Paper: PMC6261980
Source: Rummagene, which extracts columns of genes from supplementary tables. Genes are given as human symbols even where the study used another organism, and not in the table's order.

Column: Table_1.XLSX-20180211_Supplimentary_table1-Unnamed_2
Caption: The ChIP-Seq peaks of 243 TFs (Supplementary Table **S1**)  Click here for additional data file
Genes (893): EBF2, TCF15, TFE3, LYL1, HINFP, ZNF274, E2F5, HOXD8, HES1, TCF21, STAT2, LHX3, RFX3, DLX5, JUND, ZNF658, SPZ1, EGR2, ATF7, TLX1, AHRR, NR1D2, VTN, NFKB2, ZNF354C, SOX8, ETV3, NEUROD2, FOXI1, TCF23, SP4, TCF4, FEV, NKX6-3, GLI3, NPAS3, SREBF1, FOXA2, ELF3, HOXD11, HOXC9, BHLHE41, MYF6, MECOM, FOXA1, ZNF467, GFI1B, HLX, BRF1, POU4F2, FOXN4, E2F7, HIVEP2, SOX18, OSR1, PRDM12, ZBTB42, OLIG1, BHLHE23, HIVEP1, HSFY2, PKNOX1, NR1H3, PITX2, SIX3, GLIS2, NKX2-5, DRGX, NAIF1, ARID5B, HOXB1, IRX1, ARX, MESP2, POLR3A, NFKB1, NKX2-2, EBF1, DUX1, ZNF740, IRF7, DUX4, SREBF2, ETS2, XBP1, HOXC13, AIRE, POU3F4, ZNF148, TGIF1, SNAI3, EBF3, OSR2, ESRRA, OLIG3, FOXJ1, FOXO4, FOXB2, ZNF219, HOXD10, IRF4, MYOD1, KLF8, NFIB, ZNF589, PRDM4, MITF, MYBL2, MZF1, ESR2, RUNX3, GRHL1, CNOT3, NR4A3, FOXD4L3, SPIC, SMAD4, MXI1, TCF3, HOXA3, FOXN3, REL, SIM1, NOBOX, NR2E1, NR1I2, RORA, FOXG1, TFCP2L1, ZFHX2, HIF1A, RFX7, EN1, POU3F2, E2F8, GATA4, RAD21, SOX10, VDR, HDX, ZNF333, ZNF263, NR2C1, MAFF, ATF2, ZNF182, ZBTB16, NR0B1, SCRT1, TFDP1, NFIC, HOXC12, ZBTB12, ARID3C, PHOX2B, TGIF2LX, NFYA, KLF7, NEUROG2, RORB, HMBOX1, GATA1, IRF6, PAX5, CEBPE, CCDC169-SOHLH2, ZNF32, NR1H4, MAF, HES7, ZNF713, PKNOX2, ZNF76, SMC3, NKX2-8, ATF6B, SP3, HEYL, CREB3L1, TBX4, FOXP3, ZBTB4, LCOR, ZBTB14, FOXO3, CXXC1, FOXL1, KLF2, ZNF316, SMAD5, CDX2, ELK3, OTP, POU3F1, ZNF705B, LHX9, ZNF423, ALX1, EBF4, FOXI2, ZKSCAN3, DMRTC2, SHOX2, USF2, CEBPG, TP53, PAX2, GSX2, LBX1, FOXP1, CIC, KLF4, GATA3, SMAD3, TFDP3, ARNT2, DEAF1, SATB1, ZNF75D, RXRB, HOXD4, FERD3L, ZNF883, PRRX1, ATF1, HBP1, STAT1, ZIC2, TEAD3, BMAL1, HLF, ZBTB7A, TFEB, ISL2, HESX1, BACH2, SMAD1, YBX1, KLF10, FOXC1, PAX1, FOXD3, ETV4, RARB, TGIF2LY, ZFX, TBPL2, PITX3, NFYC, NFATC1, ZBTB33, ZNF683, TBX18, JDP2, ESR1, ARID3B, BCL3, NR1I3, KMT2A, CTNNB1, ZBTB6, DMRTA2, SRY, TFAP2D, ZSCAN26, NFE2, FOSL1, MTERF1, HOXB6, AHR, ETV7, PBX2, SALL2, SNAI1, NFIL3, ARID2, DMRTA1, PDX1, LMX1A, ZNF718, DLX6, IRX4, OVOL1, BARX2, RFX2, PRDM16, EVX2, GSC, DBX2, E2F6, NOTO, GTF2I, ATOH7, ZIC5, NKX1-1, ZNF628, CDX1, ZNF595, ETV1, SP1, YY1, HES4, ALX4, FLI1, SIX1, YBX2, KLF3, ATF4, SCRT2, RBPJ, MEF2C, NKX6-1, HOXD9, ZBED1, HAND2, NR2F6, SOX14, ZIC1, CREB3, OTX2, HOXA2, PPARG, HMX2, IRX6, YY2, NFAT5, ELF4, FOXP2, MYF5, HNF4A, SPDEF, BARHL2, ZNF705A, POU5F1B, MEF2D, SMAD7, SOX30, ELK4, ISL1, EP300, GATA5, IRF9, FOXF1, TOPORS, PURA, HMX3, ERG, HOXB13, NFIA, PAX9, HOXD3, SP8, EN2, ASCL2, SMAD9, PBX1, HOXA4, GMEB1, OVOL2, BCLAF1, GCM1, RFX4, SIN3A, ZNF541, FOXR2, TBX3, CREM, LHX1, TBX20, LHX2, HMGN3, MAZ, MYOG, KLF12, VENTX, SOX7, FOXD4, ZNF202, FOXO6, NKX2-6, ZNF581, CREB5, HOXD12, THRB, NEUROG1, BARX1, NR6A1, ZNF691, BHLHA15, FOXF2, NFIX, PRRX2, NR4A2, ZSCAN4, SOX21, SALL4, ZIC3, YBX3, CBFB, GLI2, CTCFL, BBX, POU5F1, TLX2, SIX4, NKX2-1, FOXP4, FOXN2, BATF, GZF1, NR2C2, KLF6, MNT, GTF3A, MYPOP, CTCF, CREB3L3, FOSB, ZNF236, DMRT1, RUNX2, BCL6B, NEUROD6, TFDP2, NFE2L1, HOXA5, TRIM28, MYC, ZKSCAN4, ZBTB11, TCF12, POU2AF1, PBX4, NKX3-2, SOX12, AR, HLTF, NHLH2, SALL3, HOXC8, MGA, MBD2, ELK1, NFATC3, HOXB7, ONECUT1, PPARD, TBXT, FOXH1, SOX5, MAX, HIVEP3, LMX1B, E2F3, BSX, SHOX, PBX3, MEOX1, TLX3, PHOX2A, LBX2, MESP1, LHX8, TBX22, NRF1, MAFB, TRERF1, DMRT3, ZNF521, PPARA, FOXJ3, CPEB1, ESRRB, SOX9, SCX, GATA6, HOXB9, GTF2B, SIX2, ZBTB7C, NR3C1, MLXIPL, ZBTB18, ZKSCAN1, ONECUT2, MEIS1, SOX3, ASCL1, SMAD6, SPIB, SOX15, ID3, MYRF, ARID3A, CDC5L, MEOX2, FOXC2, DLX1, GLIS1, ETV6, TBX15, ZNF615, PLAGL1, SP5, FOXD4L5, ESX1, BCL6, IRF8, BACH1, ID2, LHX6, IRX5, SPI1, ZNF679, HNF4G, BCL11A, POU2F1, NKX1-2, LHX5, TAF1, SRF, FUBP1, MLX, NFATC2, NKX2-3, EMX2, IKZF1, POU1F1, E2F4, GFI1, POU4F1, MLXIP, WT1, MYCL, NANOGP8, NR2E3, HOXD1, RFX1, ATOH1, RHOXF1, HDAC2, HOXA13, ALX3, ID4, NFE2L3, CENPB, TBX1, HOXC5, NANOG, KLF16, NR3C2, POU6F1, FOS, PAX8, FOXN1, ZNF410, SIM2, SIX5, EGR4, ZNF705D, HOXB5, ZEB1, ERF, TEAD2, MEIS3, TCF7L2, DUX3, MEF2A, E4F1, PAX6, HEY1, SOX13, SMARCC1, EOMES, PATZ1, TGIF2, GSX1, FOXR1, HAND1, PAX3, DPRX, HMGA1, TFAP2A, HSF2, NR2F2, ZBTB3, KDM2B, JUN, NR1D1, ETV2, TEAD1, MAFK, HOMEZ, PROX1, CEBPA, GABPA, SIX6, ZBTB49, ZNF35, GCM2, HOXA1, E2F2, FEZF2, PARP1, HMGA2, RARG, SOX17, FOXM1, OTX1, PROP1, TFEC, IRX3, HOXC11, NHLH1, ZNF281, STAT4, ID1, RAX2, HSF1, TEF, NR4A1, THAP12, RFX8, NR5A2, DLX4, HOXA6, CRX, ARNT, GMEB2, GTF2IRD1, NFYB, ZIC4, INSM1, CREB3L2, IKZF3, IRF2, DMBX1, POU2F3, FOXD1, KLF13, RORC, PAX4, UBP1, RAX, FOXQ1, ZBTB47, ELF2, TCFL5, TBX10, BATF3, MSX1, GATA2, SOX6, BMAL2, HMG20B, DDIT3, PITX1, MTF1, SP2, ZNF75A, NR5A1, EMX1, STAT6, LTF, ZNF664, HNF1B, STAT5A, ONECUT3, E2F1, TCF7, RXRG, NPAS2, BHLHE22, BARHL1, FOXB1, STAT5B, CEBPB, IRX2, THAP1, VAX2, MAFG, CCNT2, TAL2, IRF5, DUXA, RFX5, TBX19, ZNF90, STAT3, HIC2, GLIS3, MAFA, GBX1, HDAC1, FOXK1, VAX1, THRA, NKX2-4, MSC, KLF11, GABPB1, ELF5, FOXO1, SMAD2, KLF9, ZNF425, TP63, MYBL1, TFAP4, HOXD13, KLF14, ENO1, HOXC6, MSX2, TCF7L1, HSF4, TFCP2, FOXA3, NRL, CLOCK, SOHLH2, ZNF384, NEUROD1, CREB1, KLF1, DLX2, MIXL1, ZNF232, PGR, ETS1, SOX4, VSX2, RELB, TBP, ARID5A, SOX2, MNX1, BHLHE40, UNCX, DMRT2, ATOH8, ZFHX3, NR1H2, TERF2, CREB3L4, HOXB8, DBP, GBX2, ZBTB7B, HSFY1, ZHX1, FOXL2, SIRT6, NEUROD4, OLIG2, RELA, HOXA9, POU3F3, BRCA1, MEIS2, MEF2B, FOXE3, FOXD2, LEF1, HEY2, FOXJ2, ING4, SATB2, EHF, TBX21, LMO2, PRDM15, EGR1, DNMT1, NR2F1, ZNF143, PLAGL2, FOXD4L6, MECP2, CUX2, MYCN, RARA, TWIST2, NFE2L2, ZNF761, GTF3C2, FEZF1, RFX6, USF1, RUNX1, ZSCAN16, CUX1, CEBPZ, FOXS1, HES5, FOXK2, NPAS1, TBR1, IKZF5, POU6F2, NFATC4, GSC2, ATF5, IRF1, SP6, VSX1, JUNB, FOXD4L4, EGR3, CEBPD, CDX4, ZNF652, PRDM1, NEUROG3, ZNF350, ZNF784, ZFY, PLAG1, SALL1, SNAI2, POU2F2, KLF15, POU4F3, HHEX, SETDB1, ZNF524, ZNF735, ZNF217, FOXD4L1, CHD2, HIC1, BPTF, ETV5, ISX, HMX1, ATF6, HES2, TFAP2B, ZFP1, RXRA, KLF5, PAX7, LIN54, IKZF4, IKZF2, TWIST1, SOX11, NPAS4, TFAP2E, ZSCAN10, TBX2, REST, SMARCC2, FOXE1, SP9, TET1, NKX6-2, SP7, TEAD4, LHX4, HOXA7, FOSL2, TAL1, ELF1, ZNF697, HOXB2, ZBTB1, TP73, ZNF282, ZNF705G, GLI1, SOX1, HOXA11, AP5Z1, ESRRG, HNF1A, HOXB3, ATF3, RREB1, MYB, NKX3-1, FIGLA, EVX1, HOXC10, DLX3, TBX5, PTF1A, TFAP2C, EPAS1, IRF3, ZFP42, BCL11B, HOXB4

Task to complete:
From the first line of the listing above through the line that contains "Caption: The ChIP-Seq", set down each line without alteration, and nothing else.

Exercise answer:
Paper: PMC6261980
Source: Rummagene, which extracts columns of genes from supplementary tables. Genes are given as human symbols even where the study used another organism, and not in the table's order.

Column: Table_1.XLSX-20180211_Supplimentary_table1-Unnamed_2
Caption: The ChIP-Seq peaks of 243 TFs (Supplementary Table **S1**)  Click here for additional data file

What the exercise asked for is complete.